Dataset records

┏━━

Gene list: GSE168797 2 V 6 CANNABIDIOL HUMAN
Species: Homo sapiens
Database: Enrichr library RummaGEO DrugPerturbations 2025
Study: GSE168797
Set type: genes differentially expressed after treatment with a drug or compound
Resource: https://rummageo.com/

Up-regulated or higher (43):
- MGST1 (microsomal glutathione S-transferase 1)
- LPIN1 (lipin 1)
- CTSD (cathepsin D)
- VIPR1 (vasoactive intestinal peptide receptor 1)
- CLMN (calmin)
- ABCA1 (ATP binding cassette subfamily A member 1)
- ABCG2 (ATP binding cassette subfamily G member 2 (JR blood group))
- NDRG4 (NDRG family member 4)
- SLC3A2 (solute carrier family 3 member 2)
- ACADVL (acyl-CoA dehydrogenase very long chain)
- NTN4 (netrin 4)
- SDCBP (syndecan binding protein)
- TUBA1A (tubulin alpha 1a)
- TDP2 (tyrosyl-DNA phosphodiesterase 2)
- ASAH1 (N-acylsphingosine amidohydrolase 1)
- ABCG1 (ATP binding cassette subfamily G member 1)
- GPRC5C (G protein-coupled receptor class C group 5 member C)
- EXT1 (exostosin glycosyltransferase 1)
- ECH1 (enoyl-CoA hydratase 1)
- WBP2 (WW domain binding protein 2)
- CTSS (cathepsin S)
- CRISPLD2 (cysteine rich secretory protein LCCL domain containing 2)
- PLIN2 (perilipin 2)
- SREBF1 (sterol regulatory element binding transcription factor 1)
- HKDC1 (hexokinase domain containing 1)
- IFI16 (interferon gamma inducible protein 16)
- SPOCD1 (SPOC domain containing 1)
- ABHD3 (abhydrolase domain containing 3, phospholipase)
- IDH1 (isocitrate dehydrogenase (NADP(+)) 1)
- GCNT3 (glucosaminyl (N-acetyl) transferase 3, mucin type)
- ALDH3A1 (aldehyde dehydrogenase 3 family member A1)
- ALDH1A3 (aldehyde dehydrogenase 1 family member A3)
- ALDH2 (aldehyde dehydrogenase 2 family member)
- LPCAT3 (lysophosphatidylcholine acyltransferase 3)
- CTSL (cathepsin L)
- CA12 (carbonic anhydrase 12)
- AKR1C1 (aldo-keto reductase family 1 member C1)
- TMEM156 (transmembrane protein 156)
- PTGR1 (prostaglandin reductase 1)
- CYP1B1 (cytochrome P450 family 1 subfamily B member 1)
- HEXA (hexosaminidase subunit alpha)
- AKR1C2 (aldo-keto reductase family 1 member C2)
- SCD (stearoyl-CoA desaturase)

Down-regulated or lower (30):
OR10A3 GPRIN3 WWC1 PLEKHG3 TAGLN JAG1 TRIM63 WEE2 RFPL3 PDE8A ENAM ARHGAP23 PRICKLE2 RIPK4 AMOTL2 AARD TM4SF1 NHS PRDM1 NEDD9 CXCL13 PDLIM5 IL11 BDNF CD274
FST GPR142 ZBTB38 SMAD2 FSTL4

┗━━

• [WHAT IS BEING ASKED]: Give nothing except how many lines of the records include "binding".

• [ANSWER SPACE]: 6